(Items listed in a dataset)
----
- 1.41723e-07 prot_Q9NYP7 [peroxisome] + pmet_HMR_2361 [cytosol] → 3-oxo-eicosadienoyl-CoA [cytosol] + CO2 [cytosol] + CoA [cytosol]. (No1), no gene assigned.
- 3-oxo-eicosadienoyl-CoA [cytosol] + H+ [cytosol] + NADPH [cytosol] + 4.78927e-05 prot_Q53GQ0 [peroxisome] → 3(S)-hydroxy-3-oxo-eicosadienoyl-CoA [cytosol] + NADP+ [cytosol]. (No1), no gene assigned.
- 1.41723e-07 prot_Q9BW60 [peroxisome] + pmet_HMR_2361 [cytosol] → 3-oxo-eicosadienoyl-CoA [cytosol] + CO2 [cytosol] + CoA [cytosol]. (No2), no gene assigned.
- 1.41723e-07 prot_Q9GZR5 [peroxisome] + pmet_HMR_2361 [cytosol] → 3-oxo-eicosadienoyl-CoA [cytosol] + CO2 [cytosol] + CoA [cytosol]. (No3), no gene assigned.
- 1.41723e-07 prot_Q9HB03 [peroxisome] + pmet_HMR_2361 [cytosol] → 3-oxo-eicosadienoyl-CoA [cytosol] + CO2 [cytosol] + CoA [cytosol]. (No4), no gene assigned.
- 1.41723e-07 prot_A1L3X0 [peroxisome] + pmet_HMR_2361 [cytosol] → 3-oxo-eicosadienoyl-CoA [cytosol] + CO2 [cytosol] + CoA [cytosol]. (No5), no gene assigned.
- 1.41723e-07 prot_Q9H5J4 [peroxisome] + pmet_HMR_2361 [cytosol] → 3-oxo-eicosadienoyl-CoA [cytosol] + CO2 [cytosol] + CoA [cytosol]. (No6), no gene assigned.
- 6.61376e-11 prot_Q9P035 [peroxisome] + pmet_HMR_2363 [cytosol] → H2O [cytosol] + trans,cis-2,8,11-eicosatrienoyl-CoA [cytosol]. (No1), no gene assigned.
- 6.61376e-11 prot_Q9BW72 [peroxisome] + pmet_HMR_2363 [cytosol] → H2O [cytosol] + trans,cis-2,8,11-eicosatrienoyl-CoA [cytosol]. (No2), no gene assigned.
- 6.61376e-11 prot_B0YJ81 [peroxisome] + pmet_HMR_2363 [cytosol] → H2O [cytosol] + trans,cis-2,8,11-eicosatrienoyl-CoA [cytosol]. (No3), no gene assigned.
- 6.61376e-11 prot_Q5VWC8 [peroxisome] + pmet_HMR_2363 [cytosol] → H2O [cytosol] + trans,cis-2,8,11-eicosatrienoyl-CoA [cytosol]. (No4), no gene assigned.
- 6.61376e-11 prot_Q6Y1H2 [peroxisome] + pmet_HMR_2363 [cytosol] → H2O [cytosol] + trans,cis-2,8,11-eicosatrienoyl-CoA [cytosol]. (No5), no gene assigned.
- 0.000208855 prot_Q9NZ01 [peroxisome] + pmet_HMR_2364 [cytosol] → (8Z,11Z)-eicosadienoyl-CoA [cytosol] + NADP+ [cytosol]. (No1), no gene assigned.
- 0.000208855 prot_Q5HYJ1 [peroxisome] + pmet_HMR_2364 [cytosol] → (8Z,11Z)-eicosadienoyl-CoA [cytosol] + NADP+ [cytosol]. (No2), no gene assigned.
- 1.41723e-07 prot_Q9NYP7 [peroxisome] + pmet_HMR_2190 [cytosol] → 3-oxooctadecanoyl-CoA [cytosol] + CO2 [cytosol] + CoA [cytosol]. (No1), no gene assigned.
- 3-oxooctadecanoyl-CoA [cytosol] + H+ [cytosol] + NADPH [cytosol] + 4.78927e-05 prot_Q53GQ0 [peroxisome] → 3-hydroxyoctadecanoyl-CoA [cytosol] + NADP+ [cytosol]. (No1), no gene assigned.
- 1.41723e-07 prot_Q9BW60 [peroxisome] + pmet_HMR_2190 [cytosol] → 3-oxooctadecanoyl-CoA [cytosol] + CO2 [cytosol] + CoA [cytosol]. (No2), no gene assigned.
- 1.41723e-07 prot_Q9GZR5 [peroxisome] + pmet_HMR_2190 [cytosol] → 3-oxooctadecanoyl-CoA [cytosol] + CO2 [cytosol] + CoA [cytosol]. (No3), no gene assigned.
- 1.41723e-07 prot_Q9HB03 [peroxisome] + pmet_HMR_2190 [cytosol] → 3-oxooctadecanoyl-CoA [cytosol] + CO2 [cytosol] + CoA [cytosol]. (No4), no gene assigned.
- 1.41723e-07 prot_A1L3X0 [peroxisome] + pmet_HMR_2190 [cytosol] → 3-oxooctadecanoyl-CoA [cytosol] + CO2 [cytosol] + CoA [cytosol]. (No5), no gene assigned.
- 1.41723e-07 prot_Q9H5J4 [peroxisome] + pmet_HMR_2190 [cytosol] → 3-oxooctadecanoyl-CoA [cytosol] + CO2 [cytosol] + CoA [cytosol]. (No6), no gene assigned.
- 6.61376e-11 prot_Q9P035 [peroxisome] + pmet_HMR_2193 [cytosol] → (2E)-octadecenoyl-CoA [cytosol] + H2O [cytosol]. (No1), no gene assigned.
- 6.61376e-11 prot_Q9BW72 [peroxisome] + pmet_HMR_2193 [cytosol] → (2E)-octadecenoyl-CoA [cytosol] + H2O [cytosol]. (No2), no gene assigned.
- 6.61376e-11 prot_B0YJ81 [peroxisome] + pmet_HMR_2193 [cytosol] → (2E)-octadecenoyl-CoA [cytosol] + H2O [cytosol]. (No3), no gene assigned.
- 6.61376e-11 prot_Q5VWC8 [peroxisome] + pmet_HMR_2193 [cytosol] → (2E)-octadecenoyl-CoA [cytosol] + H2O [cytosol]. (No4), no gene assigned.
A KEGG organism pathway
Organism: Chlamydia trachomatis L2b/Canada1 (Prokaryotes > Bacteria > Chlamydiota > Chlamydia)

## Genes
L2BCAN1_00738: endonuclease III [K10773; EC 3.2.2.-, 4.2.99.18]
L2BCAN1_00638: uracil-DNA glycosylase [K03648; EC 3.2.2.27]
L2BCAN1_00110: adenine DNA glycosylase [K03575; EC 3.2.2.31]
L2BCAN1_00656: endonuclease IV [K01151; EC 3.1.21.2]
L2BCAN1_00467: ssDNA exonuclease RecJ [K07462; EC 3.1.-.-]
L2BCAN1_00151: NAD-dependent DNA ligase LigA [K01972; EC 6.5.1.2]

This pathway is Base excision repair - Chlamydia trachomatis L2b/Canada1.
KEGG pathway ctlc03410
Class: Genetic Information Processing > Replication and repair

Base excision repair (BER) is the predominant DNA damage repair pathway for the processing of small base lesions, derived from oxidation and alkylation damages. BER is normally defined as DNA repair initiated by lesion-specific DNA glycosylases and completed by either of the two sub-pathways: short-patch BER where only one nucleotide is replaced and long-patch BER where 2-13 nucleotides are replaced. Each sub-pathway of BER relies on the formation of protein complexes that assemble at the site of the DNA lesion and facilitate repair in a coordinated fashion. This process of complex formation appears to provide an increase in specificity and efficiency to the BER pathway, thereby facilitating the maintenance of genome integrity by preventing the accumulation of highly toxic repair intermediates.
Pyruvate metabolism in an organism or community that the file does not name
Subsystem of S86_minglc_871_04-11-2021 (andreas-wagner-uzh/community-assembly-2022), a genome-scale metabolic model of an organism or community that the file does not name. It holds 6 reactions.
The model file names no subsystems; reactions are grouped by the subsystem or pathway that their identifiers have in BiGG, VMH, KEGG or MetaCyc.

1. (S)-Lactaldehyde:NADP+ oxidoreductase
   NADP + lald-L <=> NADPH + H+ + mthgxl  (cytosol)

2. 2-Oxopropanal:NADP+ oxidoreductase
   H2O + NADP + mthgxl => NADPH + Pyruvate + H+  (cytosol)

3. ATP:pyruvate,orthophosphate phosphotransferase
   ATP + Phosphate + Pyruvate => PPi + AMP + Phosphoenolpyruvate  (cytosol)

4. (S)-Lactate:oxaloacetate oxidoreductase
   Oxaloacetate + lac-L <=> Pyruvate + L-Malate  (cytosol)

5. acetylenedicarboxylate carboxy-lyase
   H2O + 2-Butynedioic acid => CO2 + Pyruvate  (cytosol)

6. Acetyl-CoA hydrolase
   H2O + Acetyl-CoA => CoA + Acetate  (cytosol)
AGORA2 Helicobacter pylori HP250BFiV, a genome-scale metabolic model of Helicobacter pylori HP250BFiV: subsystems with one or two reactions
Reactions are grouped by the subsystem they have in other AGORA2 strains.

- 2-Dehydro-3-deoxy-L-pentonate → 2,5-Dioxopentanoate + H2O in the cytoplasm. 2-Dehydro-3-deoxy-L-arabinonate hydro-lyase (EC 4.2.1.43), encoded by WP_001950250.1 or HMPREF1446_RS07480.
Subsystem: Ascorbate and aldarate metabolism

- 2-Hydroxymuconate ⇌ 4-Oxalocrotonate in the cytoplasm. 4-oxalocrotonate tautomerase (EC 5.3.2.6), encoded by HMPREF1446_RS07300.
Subsystem: Benzoate degradation

- 2-Oxoglutarate + H+ + NADH ⇌ 2-hydroxyglutarate + NAD+ in the cytoplasm. 2-hydroxyglutarate dehydrogenase (EC 1.1.99.2), encoded by WP_000285060.1 or HMPREF1446_RS07750.
Subsystem: Butanoate metabolism

- 3-hydroxypropanoyl-CoA(4-) ⇌ H2O + acryloyl-CoA(4-) in the cytoplasm. 3-Hydroxypropionyl-CoA hydro-lyase, encoded by WP_001949200.1 or HMPREF1446_RS06595.
Subsystem: Carbon fixation pathways in prokaryotes

- Apigenin 7-O-beta-D-glucoside + UDP-apiose ⇌ Apigenin 7-O-[beta-D-apiosyl-(1->2)-beta-D-glucoside] + H+ + UDP in the cytoplasm. UDP-apiose:apigenin 7-O-beta-D-glucoside 2-O-beta-D-apiofuranosyltransferase, encoded by HMPREF1446_RS04810.
Subsystem: Plant polysaccharide degradation

- Biuret + H2O ⇌ Allophanate + Ammonium in the cytoplasm. biuret amidohydrolase, encoded by HMPREF1446_RS05840 or WP_001949865.1.
- Biuret + H2O + H+ ⇌ CO2 + Ammonium + Urea in the cytoplasm. Biuret amidohydrolase, encoded by HMPREF1446_RS05840 or WP_001949865.1.
Subsystem: Atrazine degradation

- Benzamide [extracellular] ⇌ Benzamide [periplasm]. Benzamide diffusion extracellular to periplasm, no gene assigned.
Subsystem: Transport, extracellular

- (3S)-Citryl-CoA ⇌ Acetyl-CoA + H+ + Oxaloacetate in the cytoplasm. (3S)-citryl-CoA oxaloacetate-lyase (acetyl-CoA-forming), encoded by WP_033587475.1 or HMPREF1446_RS04750.
Subsystem: C5-branched dibasic acid metabolism

- (R)-5-Diphosphomevalonate + ATP → ADP + CO2 + Isopentenyl diphosphate + phosphate in the cytoplasm. Diphosphomevalonate Decarboxylase, Cytosol, encoded by WP_025448487.1.
- Farnesyl diphosphate ⇌ alpha-Farnesene + Diphosphate in the cytoplasm. (2E,6E)-farnesyl-diphosphate diphosphate-lyase(alpha-farnesene-forming), encoded by WP_001949142.1 or HMPREF1446_RS02965.
Subsystem: Squalene and cholesterol synthesis

- alpha,beta-Dihydroxyethyl-ThDP + formaldehyde ⇌ glycerone + H+ + Thiamine diphosphate in the cytoplasm. alpha,beta-Dihydroxyethyl-TPP:formaldehyde glycolaldehydetransferase, encoded by WP_025448468.1.
- formaldehyde + D-xylulose 5-phosphate(2-) ⇌ glycerone + Glyceraldehyde 3-phosphate in the cytoplasm. D-Xylulose-5-phosphate:formaldehyde glycolaldehydetransferase, encoded by WP_025448468.1.
Subsystem: Methane metabolism

- Glycodeoxycholic Acid + H2O → deoxycholic acid + Glycine + H+ in the periplasm. Glycodeoxycholate hydrolysis by bile salt hydrolase (EC 3.5.1.24), periplasmatic, no gene assigned.
- H2O + Taurodeoxycholic acid → deoxycholic acid + Taurine in the periplasm. Taurodeoxycholate hydrolysis by bile salt hydrolase (EC 3.5.1.24), periplasmatic, no gene assigned.
Subsystem: Bile acid metabolism

- L-Glutamyl-tRNA(Glu) + H+ + NADPH → L-Glutamate 1-semialdehyde + NADP+ + tRNA (Glu) in the cytoplasm. glutamyl-tRNA reductase (EC 1.2.1.70), encoded by WP_001949882.1 or HMPREF1446_RS05020.
- ATP + L-glutamate + tRNA (Glu) → AMP + L-Glutamyl-tRNA(Glu) + Diphosphate in the cytoplasm. Glutamyl-tRNA synthetase (EC 6.1.1.17), encoded by HMPREF1446_RS03975.
Subsystem: tRNA Charging

- H2O + NAD+ + trans-Citral ⇌ Geranic acid + 2 H+ + NADH in the cytoplasm. geranial:NAD+ oxidoreductase, encoded by HMPREF1446_RS03460 or WP_001949375.1.
Subsystem: Geraniol degradation

- H2O + sphingomyelin betaine → choline phosphate(1-) + N-acylsphingosine + H+ in the cytoplasm. Sphingomyelin Phosphodiesterase (EC 3.1.4.12), encoded by HMPREF1446_RS07790.
Subsystem: Sphingolipid metabolism

- H2O + selenomethionine ⇌ 2-Oxobutanoate + Methaneselenol + Ammonium in the cytoplasm. Cystathionine Gamma-Lyase (EC 4.4.1.1), encoded by 1159074.3.208.peg.
- Selenohomocysteine + L-serine → H2O + Selenocystathionine in the cytoplasm. Selanocystathionine Beta-Synthase (EC 4.2.1.22), encoded by HMPREF1446_RS07805.
Subsystem: Selenoamino acid metabolism

- L-cysteate(1-) + H+ → CO2 + Taurine in the cytoplasm. 3-Sulfoalanine Carboxy-Lyase (EC 4.1.1.15, 4.1.1.29), encoded by HMPREF1446_RS03750 or WP_001949206.1.
- L-arginine + Taurine ⇌ Ornithine + Taurocyamine in the cytoplasm. L-arginine:taurine amidinotransferase, encoded by HMPREF1446_RS09035 or WP_001950121.1.
Subsystem: Taurine and hypotaurine metabolism

- Protein serine ⇌ [Protein]-D-serine in the cytoplasm. [Protein]-L-serine epimerase, encoded by HMPREF1446_RS07975 or WP_001949535.1.
- ATP + Protein histidine → ADP + H+ + Protein N-pros-phosphohistidine in the cytoplasm. ATP:protein-L-histidine N(pi)-phosphotransferase, encoded by HMPREF1446_RS03115 or WP_025448430.1.
Subsystem: Histone phosphorylation

- cis-2-Methyl-5-isopropylhexa-2,5-dienal + H2O + NAD+ ⇌ cis-2-Methyl-5-isopropylhexa-2,5-dienoic acid + 2 H+ + NADH in the cytoplasm. cis-2-Methyl-5-isopropylhexa-2,5-dienal dehydrogenase, encoded by WP_001949375.1 or HMPREF1446_RS03460.
- H2O + NAD+ + trans-2-Methyl-5-isopropylhexa-2,5-dienal ⇌ 2 H+ + NADH + trans-2-Methyl-5-isopropylhexa-2,5-dienoic acid in the cytoplasm. trans-2-Methyl-5-isopropylhexa-2,5-dienal dehydrogenase, encoded by WP_001949375.1 or HMPREF1446_RS03460.
Subsystem: Limonene and pinene degradation

- 2-Methylnaphthalene + Fumarate → Naphthyl-2-methyl-succinic acid in the cytoplasm. Spore photoproduct lyase (EC 4.1.99.-), encoded by WP_001949858.1.
Subsystem: Naphthalene degradation

- (Z)-Phenylacetaldehyde oxime ⇌ Benzyl cyanide + H2O in the cytoplasm. (Z)-phenylacetaldehyde-oxime hydro-lyase, encoded by WP_001949094.1 or HMPREF1446_RS08640.
Subsystem: Cyanoamino acid metabolism

- H2O + Diphosphate → H+ + 2 phosphate in the cytoplasm. Inorganic Diphosphatase (EC 3.6.1.1), encoded by HMPREF1446_RS08315 or WP_001047374.1.
Subsystem: Oxidative phosphorylation

- S-Adenosyl-L-methionine + Phospholipid olefinic fatty acid ⇌ S-Adenosyl-L-homocysteine + H+ + Phospholipid methylene fatty acid in the cytoplasm. S-Adenosyl-L-methionine:unsaturated-phospholipid methyltransferase, encoded by HMPREF1446_RS09095.
Subsystem: Isoquinoline alkaloid biosynthesis

- H2O + Trimetaphosphate ⇌ H+ + triphosphate(5-) in the cytoplasm. Trimetaphosphate hydrolase, encoded by WP_001949806.1.
- H2O + Peptide-L-methionine + Oxidized thioredoxin ⇌ Peptide-L-methionine (R)-S-oxide + Reduced thioredoxin in the cytoplasm. Peptide-methionine thioredoxin-disulfide S-oxidoreductase, encoded by HMPREF1446_RS07235.
Subsystem: Others

- Isocitrate + NADP+ ⇌ oxalatosuccinate(3-) + H+ + NADPH in the cytoplasm. Isocitrate:NADP+ Oxidoreductase (Decarboxylating) Ec:1.1.1.42, encoded by HMPREF1446_RS07400.
- oxalatosuccinate(3-) + H+ → 2-Oxoglutarate + CO2 in the cytoplasm. Oxalosuccinate:NADP+ Oxidoreductase (Decarboxylating) Ec:1.1.1.42, encoded by HMPREF1446_RS07400.
Subsystem: Unassigned

- N-[(R)-pantothenoyl]-L-cysteinate + ATP ⇌ N-((R)-4-Phosphopantothenoyl)-L-cysteine + ADP + H+ in the cytoplasm. ATP:Pantothenate 4-Phosphotransferase (EC 2.7.1.33), encoded by WP_001949809.1.
Subsystem: CoA catabolism

- NAD+ + 5beta-cholestane-3alpha,7alpha,26-triol ⇌ H+ + NADH + 3alpha,7alpha-dihydroxy-5beta-cholestan-26-al in the cytoplasm. Alcohol Dehydrogenase Bile Acid Biosynthesis, encoded by WP_025448456.1 or HMPREF1446_RS06575 or HMPREF1446_RS06385.
Subsystem: Bile acid synthesis
One subsystem of Lactobacillus pentosus strain SLC13 (Tjmoutinho/Lactobacillus), a genome-scale metabolic model of Lactiplantibacillus pentosus: 4 reactions and 8 genes.
The model file names no subsystems; reactions are grouped by the subsystem or pathway that their identifiers have in BiGG, VMH, KEGG or MetaCyc.

1. Sedoheptulose 1,7-bisphosphate D-glyceraldehyde-3-phosphate-lyase, EC 4.1.2.-, 4.1.2.13
   Sedoheptulose 1,7-bisphosphate ⇌ Glycerone-phosphate + D-Erythrose4-phosphate  (cytosol)
   Genes: 1589_._15_._peg_._1405

2. D-Fructose 6-phosphate:D-glyceraldehyde-3-phosphate glycolaldehyde transferase, EC 2.2.1.1
   D-fructose-6-phosphate + Glyceraldehyde3-phosphate ⇌ D-Xylulose5-phosphate + D-Erythrose4-phosphate  (cytosol)
   Genes: (1589_._15_._peg_._2275 or 1589_._15_._peg_._725) or 1589_._15_._peg_._2431 or 1589_._15_._peg_._2430

3. Sedoheptulose 1,7-bisphosphate 1-phosphohydrolase, EC 3.1.3.11, 3.1.3.37
   H2O + Sedoheptulose 1,7-bisphosphate → Phosphate + Sedoheptulose7-phosphate  (cytosol)
   Genes: 1589_._15_._peg_._2788

4. D-fructose-6-phosphate D-erythrose-4-phosphate-lyase (adding phosphate; acetyl-phosphate-forming), EC 4.1.2.22
   Phosphate + D-fructose-6-phosphate → H2O + Acetylphosphate + D-Erythrose4-phosphate  (cytosol)
   Genes: 1589_._15_._peg_._1794 or 1589_._15_._peg_._2697

Subsystem: Carbon fixation in photosynthetic organisms
Erysipelatoclostridium_2 (cgj-tang/MAMBO_MCMC_run): Valine, leucine and isoleucine biosynthesis
Organism: an organism or community that the file does not name
9 reactions and 7 genes.
The model file names no subsystems; reactions are grouped by the subsystem or pathway that their identifiers have in BiGG, VMH, KEGG or MetaCyc.

1. 3-Carboxy-3-hydroxy-4-methylpentanoate 3-methyl-2-oxobutanoate-lyase, EC 2.3.3.13, 4.1.3.12
   H2O + Acetyl-CoA + 3-Methyl-2-oxobutanoate -> CoA + H+ + 2-Isopropylmalate  (cytosol_0)
   Genes: kb|g.1526.peg.2779

2. 2-Isopropylmalate hydro-lyase, EC 4.2.1.33
   2-Isopropylmalate <-> H2O + 2-Isopropylmaleate  (cytosol_0)
   Genes: (kb|g.1526.peg.2175) or (kb|g.1526.peg.2395)

3. 3-Isopropylmalate hydro-lyase, EC 4.2.1.33
   3-Isopropylmalate <-> H2O + 2-Isopropylmaleate  (cytosol_0)
   Genes: (kb|g.1526.peg.2395) and (kb|g.1526.peg.2175)

4. 2 3 Dihydroxy 3 methylpentanoate hydro lyase, EC 4.2.1.9
   2,3-Dihydroxy-3-methylvalerate -> H2O + 3MOP  (cytosol_0)
   Genes: (kb|g.1526.peg.1278) or (kb|g.1526.peg.2252)

5. 3-Isopropylmalate:NAD+ oxidoreductase, EC 1.1.1.85
   NAD + 3-Isopropylmalate <-> NADH + H+ + 2-isopropyl-3-oxosuccinate  (cytosol_0)
   Genes: kb|g.1526.peg.2621

6. 2-Oxo-4-methyl-3-carboxypentanoate decarboxylation
   H+ + 2-isopropyl-3-oxosuccinate -> CO2 + 4MOP  (cytosol_0)
   Genes: unknown gene

7. 2 3 Dihydroxy 3 methylpentanoate NADP oxidoreductase, EC 1.1.1.86
   NADP + 2,3-Dihydroxy-3-methylvalerate <-> NADPH + H+ + (R)-3-Hydroxy-3-methyl-2-oxopentanoate  (cytosol_0)
   Genes: kb|g.1526.peg.2567

8. (S)-2-Aceto-2-hydroxybutanoate:NADP+ oxidoreductase (isomerizing), EC 1.1.1.86, 5.4.99.3
   2-Aceto-2-hydroxybutanoate <-> (R)-3-Hydroxy-3-methyl-2-oxopentanoate  (cytosol_0)
   Genes: kb|g.1526.peg.2567

9. 2 3 Dihydroxy 3 methylbutanoate NADP oxidoreductase, EC 1.1.1.86
   NADP + 2,3-Dihydroxy-isovalerate <-> NADPH + H+ + 2-Oxo-3-hydroxyisovalerate  (cytosol_0)
   Genes: kb|g.1526.peg.2567
# Selenocompound metabolism - Taylorella equigenitalis MCE9
KEGG pathway teq00450
Organism: Taylorella equigenitalis MCE9 (Prokaryotes > Bacteria > Betaproteobacteria > Taylorella)
Only part of this genome's gene assignments is listed here.
Class: Metabolism > Metabolism of other amino acids

Reactions:
Selenohomocysteine => L-Selenomethionine. Selenohomocysteine + 5-Methyltetrahydropteroyltri-L-glutamate <=> L-Selenomethionine + Tetrahydropteroyltri-L-glutamate (R09365, EC 2.1.1.14). Catalysed by 5-methyltetrahydropteroyltriglutamate--homocysteine methyltransferase: TEQUI_0936.
L-Selenomethionine => Selenomethionyl-tRNA(Met). ATP + L-Selenomethionine + tRNA(Met) <=> AMP + Diphosphate + Selenomethionyl-tRNA(Met) (R04773, EC 6.1.1.10). Catalysed by methionyl-tRNA synthetase: TEQUI_0929.
Selenite => Hydrogen selenide. Hydrogen selenide + 3 NADP+ + 3 H2O <=> Selenite + 3 NADPH + 5 H+ (R03596, EC 1.8.1.9). Catalysed by thioredoxin reductase (NADPH): TEQUI_0201.
Methylselenic acid => Methaneselenol. 2 NADPH + 2 H+ + Methylselenic acid <=> 2 NADP+ + 2 H2O + Methaneselenol (R09372, EC 1.8.1.9). Catalysed by thioredoxin reductase (NADPH): TEQUI_0201.
2,5-xylenol and 3,5-xylenol degradation in an organism or community that the file does not name
Subsystem of Coproplasma_stercorigallinarum_corn_gapFilled_adapted (ParkinsonLab/Chicken_microbiome), a genome-scale metabolic model of an organism or community that the file does not name. It holds 9 reactions and 2 genes.

1. 4-Hydroxybenzaldehyde:NADP+ oxidoreductase (rxn00958_c0), EC 1.2.1.7
   H2O + NADP + p-Hydroxybenzaldehyde ⇌ 2 H+ + NADPH + 4-Hydroxybenzoate  (cytosol)
   Genes: k141_44_7_1260
   KEGG R01294; MetaNetX MNXR106904

2. benzaldehyde:NADP+ oxidoreductase (rxn01033_c0), EC 1.2.1.7
   H2O + NADP + Benzaldehyde ⇌ 2 H+ + NADPH + Benzoate  (cytosol)
   Genes: k141_44_7_1260
   KEGG R01420; MetaNetX MNXR106982

3. (R)-2-Methylmalate hydro-lyase (rxn02749_c0), EC 4.2.1.35
   D-Citramalate ⇌ H2O + Citraconate  (cytosol)
   Genes: k141_668_3_1190
   KEGG R03896; MetaNetX MNXR108509

4. p-Methylbenzaldehyde:NADP+ oxidoreductase (rxn03601_c0), EC 1.2.1.7
   H2O + NADP + p-Tolualdehyde ⇌ 2 H+ + NADPH + Toluate  (cytosol)
   Genes: k141_44_7_1260
   KEGG R05289; MetaNetX MNXR109459

5. Benzaldehyde dehydrogenase (rxn12782_c0), EC 1.2.1.7
   H2O + NAD + p-Tolualdehyde ⇌ 2 H+ + NADH + Toluate  (cytosol)
   Genes: k141_44_7_1260
   MetaNetX MNXR95031

6. rxn03934 (rxn03934_c0), EC 1.2.1.7
   H2O + NADP + o-Tolualdehyde ⇌ 2 H+ + NADPH + o-Toluate  (cytosol)
   Genes: k141_44_7_1260
   KEGG R05663; MetaNetX MNXR109745

7. rxn03935 (rxn03935_c0), EC 1.2.1.7
   H2O + NADP + m-Tolualdehyde ⇌ 2 H+ + NADPH + m-toluate  (cytosol)
   Genes: k141_44_7_1260
   KEGG R05664; MetaNetX MNXR109746

8. Benzaldehyde dehydrogenase (rxn12781_c0), EC 1.2.1.7
   H2O + NAD + m-Tolualdehyde ⇌ 2 H+ + NADH + m-toluate  (cytosol)
   Genes: k141_44_7_1260
   MetaNetX MNXR94915

9. 3-hydroxybenzaldehyde:NADP+ oxidoreductase (rxn07481_c0), EC 1.2.1.7
   H2O + NADP + 3-Hydroxybenzaldehyde ⇌ 2 H+ + NADPH + 3-Hydroxybenzoate  (cytosol)
   Genes: k141_44_7_1260
   KEGG R07666; MetaNetX MNXR111261

Genes: k141_44_7_1260, k141_668_3_1190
----
• Task statement: Using the records above, restate word for word the lines from the one with "Reactions are grouped by the subsystem they" through the one with "Subsystem: Benzoate degradation", both included.

• Exercise result:
Reactions are grouped by the subsystem they have in other AGORA2 strains.

- 2-Dehydro-3-deoxy-L-pentonate → 2,5-Dioxopentanoate + H2O in the cytoplasm. 2-Dehydro-3-deoxy-L-arabinonate hydro-lyase (EC 4.2.1.43), encoded by WP_001950250.1 or HMPREF1446_RS07480.
Subsystem: Ascorbate and aldarate metabolism

- 2-Hydroxymuconate ⇌ 4-Oxalocrotonate in the cytoplasm. 4-oxalocrotonate tautomerase (EC 5.3.2.6), encoded by HMPREF1446_RS07300.
Subsystem: Benzoate degradation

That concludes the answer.